Capital Distribution

The capital distribution represents a return of capital and will be treated as a part disposal of the underlying asset. Where the distribution qualifies, it will be treated as a small disposal.

  • Date: the date the distribution is treated as taxed, e.g. pay date
  • Underlying asset: the source of the distribution
  • Distribution: the asset and quantity of the distribution received or treated as received

Withdrawal and Deposits

The withdrawal and deposit types are for any withdrawals and deposits from your brokerage account and generally are only there for balance purposes. The one exception is when you hold currency as a debt and deposit or withdraw from your account, then it will be treated as a disposal or acquisition of that currency debt. If this is not the correct behaviour, for example if you are moving assets between accounts at the same financial institution, then marking the transaction as tax exempt will prevent the disposal or acquisition from being created.

  • Date: the date the withdrawal or deposit is made
  • Amount: the asset and quantity of the withdrawal or deposit
  • Fees: the asset and quantity of any fees paid.
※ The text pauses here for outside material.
Pathway figure: Cold Physical Plasma in Cancer Therapy: Mechanisms, Signaling, and Immunity
Paper: Cold Physical Plasma in Cancer Therapy: Mechanisms, Signaling, and Immunity. Fatemeh Faramarzi, et al. Oxid Med Cell Longev. 2021;2021:9916796. PMC8906949, F3

Caption: Model of three cell death signaling pathways in plasma-treated cancer cells. Plasma exposure increases aquaporin transporters in cancer cell membranes that allow the transport of H2O2 into the cells. Additionally, plasma treatment oxidizes cellular membranes, leading to cell death signaling. The excessive intracellular ROS contribute to the initiation of the cell death signaling (e.g., apoptosis, autophagy, pyroptosis, and ferroptosis) in cancer cells, partially through the activation of the MAPK pathway.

These are not included in any generated disposals or acquisitions.

Fee

Fees are used to ensure balances are correct and where a chargeable asset is used to pay the fee, then it will be treated as a disposal of that asset.

  • Date: the date the fee is paid
  • Fee: the asset and quantity of the fee paid

Option Exercise and Assignment

Types: Exercise (when option is bought), Assign (when option is written/granted)

  • Date: the date the exercise or assignment is made
  • Option asset: the option being exercised or assigned
  • Option quantity: the quantity of the option being exercised or assigned
  • Underlying trade quantity: the quantity of the underlying asset being bought or sold in the underlying trade
  • Consideration: the consideration for the underlying trade (see Trades)
  • Fees: the fees for the underlying trade (see Trades)
  • Transaction tax: the transaction tax for the underlying trade (see Trades)

Option Exercise and Assignment (Cash Settlement)

Types: Cash Exercise, Cash Assign

  • Date: the date the exercise or assignment is made
  • Option asset: the option being exercised or assigned
  • Option quantity: the quantity of the option being exercised or assigned
  • Consideration: the asset and amount received (by the buyer) or paid (by the writer) for the settlement
  • Fees: any fees paid as part of the settlement that are allowable costs
  • Transaction tax: any taxes paid as part of the settlement that are allowable costs (treated as a fee)

Option Expire

Types: Expire

  • Date: the date the option expires - must match the option asset expiry date
  • Option asset: the option being expired
  • Option quantity: the quantity of the option being expired

Bond Maturity

  • Date: the date of maturity. Must match the expiry date on the asset.
  • Quantity: the quantity of the bond.
  • Amount: the amount of currency received from the event

Symbol Change

There is no system type for a symbol change, but you can manually change the symbol on the asset and the system should map it correctly on future imports.